The target of rapamycin (TOR) kinase is part of an evolutionarily conserved signaling pathway that coordinates cell growth, survival, and autophagy. Previously, pharmacological studies using rapamycin have suggested a cardioprotective effect of TOR signaling inhibition on cardiomyopathy. We found that rapamycin exerts a conserved cardioprotective effect in two adult zebrafish models of cardiomyopathy of different etiology, and provided the first genetic evidence to support a long-term cardioprotective effect of TOR signaling inhibition.
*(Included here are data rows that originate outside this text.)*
Source tissue:
- determination of tissue distribution of enzyme expression by quantitative real-time PCR enzyme expression analysis; Penaeus vannamei [Cheng 2016]
- gDBH expression is found between the hypothalamus-pituitary and oviduct during the ovulation phase and the broody phase, real-time quantitative PCR enzyme expression analysis. The enzyme expression is higher in animals with higher egg production than in those with low egg production. Analysis of temporal expression patterns of gDBH expression in the hypothalamus, pituitary, ovary, and oviduct tissues during different stages of the goose reproductive cycle, specifically the pre-laying stage, ovulation, oviposition, and the broody phase reveals that the expression is lowest in all tissues during the oviposition phase. It is high in the hypothalamus, ovary, and pituitary in the pre-laying period. High expression of DBH is also found in the cerebrum and cerebellum due to the involvement of norepinephrine and epinephrine in neuroendocrine processes; Anser cygnoides domesticus [Xu 2016]
- immunohistochemic localization analysis, overview; Lithobates catesbeianus [Ando 2007]
- medulla oblongata/pons; Rattus norvegicus [Nelson 2009]
- adrenal gland; Bos taurus, Rattus norvegicus, Gallus gallus, Mus musculus [Merkler 1995, Okuno 1984, Long 1981, Friedman 1965, May 1983, Townes 1990, Izumi 1975, Wimalasena 1996, Narita 1996, Evans 2003, Nelson 2009, Rahman 2012]
- adrenal gland (dietary copper deficiency is associated with increased formation of enzyme); Rattus norvegicus [Prohaska 2001]
- adrenal medulla; Bos taurus, Mus musculus [Slater 1981, Colombo 1987, Aunis 1973, Hamos 1987, Levin 1960, DeWolf 1989, DeWolf 1988, Kruse 1986, Bossard 1986, Colombo 1984b, May 1996, Ljones 1976, Skotland 1979, Abudu 1998, Ishida 1996, Suzuki 1997, Reedy 1995, Slama 2004, Terland 2003, Seike 2003, Kvetnansky 2008]
- blood plasma; Rattus norvegicus, Homo sapiens [Grabowska 2004, Tang 2007]
- blood plasma (a functional -1021C3T polymorphism in the DBH gene regulates plasma DBH activity, and individuals with the genotype T/T have genetically determined low DBH activity in their plasma); Homo sapiens [Nagatsu 2009]
- blood plasma (dopamine beta-hydroxyase is reduced in rats subjected to chronic mild stress for 5 weeks. Imipramine treatment minimizes these chronic mild stress-induced reductions); Rattus norvegicus [Grabowska 2006]
- blood serum; Homo sapiens [Caroldi 1994, De Paris 1995, Nagatsu 2009]
- blood serum (activity is highest in 5-day-old rats, it decreases till the age of 14 days and increases mainly in 14-day to 35-day-old animals, significant decrease in activity in rats between 35 to 40 days, adult rats aged 90-120 days show a stable activity of dopamine bet-hydroxylase); Rattus norvegicus [Paclt 2004]
- blood serum (enzyme activity in children and adolescents increases with the age between 3-10 years, later it decreases approximately by the age of 10-14 years. At the age of 21 to 60 years the dopamine-beta-hydroxylase level is stable); Homo sapiens [Paclt 2004]
- brain; Rattus norvegicus, Mus musculus [Prohaska 2001, Kim 2014]
- brain (chondrostean); Acipenser baerii baerii [Adrio 2002]
- brain (highest activity); Rattus norvegicus [Rahman 2012]
- brain stem; Rattus norvegicus [Rahman 2012]
- caudate nucleus; Rattus norvegicus [Rahman 2012]
- cell culture (primary culture of trunk region of quail eggs, overview); Coturnix japonica [Hong 2008a]
- cerebellum; Rattus norvegicus [Rahman 2012]
- cerebral cortex; Rattus norvegicus [Rahman 2012]
- cerebrospinal fluid (the DBH activity:DBH protein ratio is the same in human serum and cerebrospinal fluid and does not change in patients with Parkinson disease, whose cerebrospinal fluid has very low DBH activity and protein levels compared with cerebrospinal fluid from healthy individuals); Homo sapiens [Nagatsu 2009]
- embryo; Mus musculus [Parlato 2009]
- endocrine gland; Anser cygnoides domesticus [Xu 2016]
- glomus cell (age-related changes in immunoreactivity for dopamine beta-hydroxylase in carotid body glomus cells in spontaneously hypertensive rats); Rattus norvegicus [Kato 2017]
- heart; Rattus norvegicus [Rahman 2012]
- heart (lowest level of all tissues); Rattus norvegicus [Nelson 2009]
- HEK-293T cell; Homo sapiens [Hong 2008a]
- HeLa cell; Homo sapiens [Hong 2008a]
- hemocyte; Penaeus vannamei [Cheng 2016, Cheng 2017]
- hepatopancreas; Azumapecten farreri, Penaeus vannamei [Zhou 2011, Cheng 2016, Cheng 2017]
- hypothalamus; Rattus norvegicus, Anser cygnoides domesticus [Prohaska 2001, Rahman 2012, Xu 2016]
- kidney; Rattus norvegicus [Rahman 2012]
- liver; Rattus norvegicus [Rahman 2012]

References:
[Merkler 1995] Merkler, D.J.; Kulathila, R.; Francisco, W.A.; Ash, D.E.; Bell, J. The irreversible inactivation of two copper-dependent monooxygenases by sulfite: peptidylglycine alpha-amidating enzyme and dopamine beta-monooxygenase (1995), FEBS Lett., 366, 165-169.
[Slater 1981] Slater, E.P.; Zaremba, S.; Hogue-Angeletti, R.A. Purification of membrane-bound dopamine beta-monooxygenase from chromaffin granules: relation to soluble dopamine beta-monooxygenase (1981), Arch. Biochem. Biophys., 211, 288-296.
[Okuno 1984] Okuno, S.; Fujisawa, H. Purification and characterization of rat dopamine beta-monooxygenase and monoclonal antibodies to the enzyme (1984), Biochim. Biophys. Acta, 799, 260-269.
[Colombo 1987] Colombo, G.; Papadopoulos, N.J.; Ash, D.E.; Villafranca, J.J. Characterization of highly purified dopamine beta-hydroxylase (1987), Arch. Biochem. Biophys., 252, 71-80.
Events in order:
1. Molecular initiating event: Increase, Reactive oxygen species [cellular level]
2. Molecular initiating event: Disruption, Estrogen receptor [molecular level]
3. Molecular initiating event: Antagonism, Androgen receptor [molecular level]
4. Key event: Increase, Oxidative Stress [molecular level]
5. Key event: Increase, DNA damage [molecular level]
6. Key event: Increase, Mitochondrial dysfunction [cellular level]
7. Key event: Increased, glycolipid levels [cellular level]
8. Key event: Apoptosis [cellular level]
9. Key event: Depletion, Ectoplasmic specialization (ES) [cellular level]
10. Key event: Impaired, blood testis barrier [organ level]
11. Key event: Increased apoptosis, decreased fetal/adult Leydig Cells [cellular level]
12. Key event: Reduction, fetal/adult testosterone [tissue level]
13. Adverse outcome: Decreased sperm quantity or quality in the adult, Decreased fertility [individual level]
14. Adverse outcome: anogenital distance (AGD), decreased [tissue level]
15. Adverse outcome: Malformation, cryptorchidism - maldescended testis [organ level]
16. Adverse outcome: Decrease, Reproduction [individual level]

Name: Adverse Outcome Pathways diagram related to PBDEs associated male reproductive toxicity
Adverse outcome pathway 476, AOP-Wiki

Evidence for chemical initiation (Antagonism, Androgen receptor):
A large number of drugs and chemicals have been shown to antagonise the AR using various AR reporter gene assays. The AR is specifically targeted in AR-sensitive cancers, for example the use of the anti-androgenic drug flutamide in treating prostate cancer (Alapi & Fischer, 2006). Flutamide has also been used in several rodent in vivo studies showing anti-androgenic effects (feminization of male offspring) evident by e.g. short anogenital distance (AGD) in males (Foster & Harris, 2005; Hass et al, 2007; Kita et al, 2016). QSAR models can predict AR antagonism for a wide range of chemicals, many of which have shown in vitro antagonistic potential (Vinggaard et al, 2008).

Regulatory relevance (anogenital distance (AGD), decreased):
In regulatory toxicology, the AGD is mandatory inclusions in OECD test guidelines used to test for developmental and reproductive toxicity of chemicals. Guidelines include ‘TG 443 extended one-generation study’, ‘TG 421/422 reproductive toxicity screening studies’ and ‘TG 414 developmental toxicity study’.
MNXR175562: MBCOA-DHLIPOAMIDE-RXN.c

Reaction: an [apo BCAA dehydrogenase E2 protein] N6-S-[2-methylbutanoyl]dihydrolipoyl-L-lysine + H(+) + CoA = (2S)-2-methylbutanoyl-CoA + BCAA-dehydrogenase-DH-lipoyl
Mass and charge balanced.
Compounds:
- an [apo BCAA dehydrogenase E2 protein] N6-S-[2-methylbutanoyl]dihydrolipoyl-L-lysine (MNXM10775; metacycM:BCAA-dehydrogenase-2MB-DH-lipoyl), C20H36N2O3S2*2, charge 0, SMILES [*]CC(=O)[C@H](CCCCNC(=O)CCCCC(S)CCSC(=O)C(C)CC)N[*]
- H(+) (MNXM1; mnx:PROTON), H, charge 1, SMILES [H+]
- CoA (MNXM727276; chebi:57287), C21H32N7O16P3S, charge -4, SMILES CC(C)(COP(=O)([O-])OP(=O)([O-])OC[C@H]1O[C@@H](N2C=NC3=C2N=CN=C3N)[C@H](O)[C@@H]1OP(=O)([O-])[O-])[C@@H](O)C(=O)NCCC(=O)NCCS
- (2S)-2-methylbutanoyl-CoA (MNXM1364163; chebi:88166), C26H40N7O17P3S, charge -4, SMILES CC[C@H](C)C(=O)SCCNC(=O)CCNC(=O)[C@H](O)C(C)(C)COP(=O)([O-])OP(=O)([O-])OC[C@H]1O[C@@H](N2C=NC3=C2N=CN=C3N)[C@H](O)[C@@H]1OP(=O)([O-])[O-]
- BCAA-dehydrogenase-DH-lipoyl (MNXM727565; seedM:cpd22418), C15H29N2O2S2*2, charge 1, SMILES [*]CC(=O)[C@H](CCCCNC(=O)CCCCC(S)CCS)[NH2+][*]
EC numbers: 2.3.1.168 (dihydrolipoyllysine-residue (2-methylpropanoyl)transferase)

The same reaction in each source database:
- ModelSEED rxn20183 (MBCOA-DHLIPOAMIDE-RXN.c; dihydrolipoyllysine-residue (2-methylbutanoyl)transferase): CoA + BCAA-dehydrogenase-2MB-DH-lipoyl = 2-Methylbutyryl-CoA + BCAA-dehydrogenase-DH-lipoyl
- ModelSEED rxn27987 (MBCOA-DHLIPOAMIDE-RXN.m; dihydrolipoyllysine-residue (2-methylbutanoyl)transferase): CoA + BCAA-dehydrogenase-2MB-DH-lipoyl = 2-Methylbutyryl-CoA + BCAA-dehydrogenase-DH-lipoyl
TNS2 (tensin like C1 domain containing phosphatase (tensin 2))
Signalling relations curated in SPIKE. Organism: Homo sapiens.

Interacts with: ITGB7 [PMID 12606711]; GFI1B (IP) [PMID 16713569]; ITGB3 [PMID 12606711]; ERBB3 [PMID 16273093]; ERBB2 [PMID 16273093]; ITGB1 [PMID 12606711]; ITGB5 [PMID 12606711]
MNXR205093: reaction in the MetaNetX namespace

Reaction: nonadecanoyl-CoA + 2 H(+) + sn-glycerol 3-phosphate = LysoPA(19:0/0:0) + CoA
Mass and charge balanced.

The same reaction in each source database:
- VMH HMR_0506: Glycerol 3-phosphate + Nonadecanoyl Coenzyme A => Coenzyme A + 1-Nonadecanoyl-Glycero-3-Phosphate
Organism: Rattus norvegicus
EC: 3.1.4.39, 3.1.4.4
Specific function: Hydrolyzes lysophospholipids to produce the signaling molecule lysophosphatidic acid (LPA) in extracellular fluids (PubMed:12633853, PubMed:29259743, PubMed:27660691, PubMed:27268273, PubMed:27075612, PubMed:12354767). Major substrate is lysophosphatidylcholine (PubMed:12119361, PubMed:27660691, PubMed:27268273, PubMed:27075612, PubMed:12176993). Also can act on sphingosylphosphorylcholine producing sphingosine-1-phosphate, a modulator of cell motility (PubMed:12119361). Can hydrolyze, in vitro, bis-pNPP, to some extent pNP-TMP, and barely ATP (PubMed:12633853, PubMed:27268273). Involved in several motility-related processes such as angiogenesis and neurite outgrowth. Acts as an angiogenic factor by stimulating migration of smooth muscle cells and microtubule formation. Stimulates migration of melanoma cells, probably via a pertussis toxin-sensitive G protein. May have a role in induction of parturition. Possible involvement in cell proliferation and adipose tissue development. Tumor cell motility-stimulating factor (By similarity). Required for LPA production in activated platelets, cleaves the sn-1 lysophospholipids to generate sn-1 lysophosphatidic acids containing predominantly 18:2 and 20:4 fatty acids (By similarity). Shows a preference for the sn-1 to the sn-2 isomer of 1-O-alkyl-sn-glycero-3-phosphocholine (lyso-PAF) (By similarity).
Domains: Endonuclease_NS (PF01223), Phosphodiest (PF01663), Somatomedin_B (PF01033)

Reactions
1-alkyl-sn-glycero-3-phosphoethanolamine + Water = 1-alkyl-sn-glycerol 3-phosphate + Ethanolamine (experimental data)
1-(1-Alkenyl)-sn-glycero-3-phosphoethanolamine + Water = 1-(1-Alkenyl)-sn-glycero-3-phosphate + Ethanolamine (experimental data; R07388)

Pathways
Ether lipid metabolism (map00565)

Associated metabolites
1,2-Didecanoyl-sn-glycero-3-phosphocholine; 1-O-Hexadecyl-sn-glycero-3-phosphocholine; Lysophosphatidylcholine; sphingosylphosphorylcholine

Gene Ontology
Biological process: negative regulation of cell-matrix adhesion; phosphatidylcholine catabolic process; positive regulation of epithelial cell migration; regulation of angiogenesis; regulation of cell migration; immune response; phospholipid catabolic process; cellular response to cadmium ion; positive regulation of oligodendrocyte differentiation; positive regulation of peptidyl-tyrosine phosphorylation; positive regulation of cell proliferation; phospholipid metabolic process; positive regulation of focal adhesion assembly; sphingolipid catabolic process; cellular response to estradiol stimulus; cell chemotaxis; estrous cycle; positive regulation of lamellipodium morphogenesis; positive regulation of substrate adhesion-dependent cell spreading; response to polycyclic arene
Cellular component: Golgi apparatus; extracellular space; cytoplasm
Molecular function: calcium ion binding; zinc ion binding; alkylglycerophosphoethanolamine phosphodiesterase activity; nucleic acid binding; nucleotide diphosphatase activity; phosphodiesterase I activity; polysaccharide binding; scavenger receptor activity; lysophospholipase activity

References
PMID 15489334, PMID 12176993, PMID 7961762, PMID 16436050, PMID 12354767

Protein: Ectonucleotide pyrophosphatase/phosphodiesterase family member 2 (gene ENPP2, UniProt Q64610, HMDBP12170); also called E-NPP 2, Autotaxin, Extracellular lysophospholipase D, LysoPLD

Moreover, we detected dynamic TOR-autophagy activities along different stages of cardiomyopathy. This needs to be considered when developing TOR-autophagy-based therapeutics for cardiomyopathy.
雷帕霉素(TOR)激酶是进化保守信号通路的一部分,该通路协调细胞生长、存活和自噬。先前使用雷帕霉素的药理学研究表明,TOR 信号抑制对心肌病具有心脏保护作用。我们发现雷帕霉素在两种不同病因的成年斑马鱼心肌病模型中发挥了保守的心脏保护作用,并提供了第一个遗传证据支持 TOR 信号抑制的长期心脏保护作用。此外,我们还检测到在心肌病的不同阶段TOR-自噬活性的动态变化。在开发基于 TOR-自噬的心肌病治疗方法时需要考虑这一点。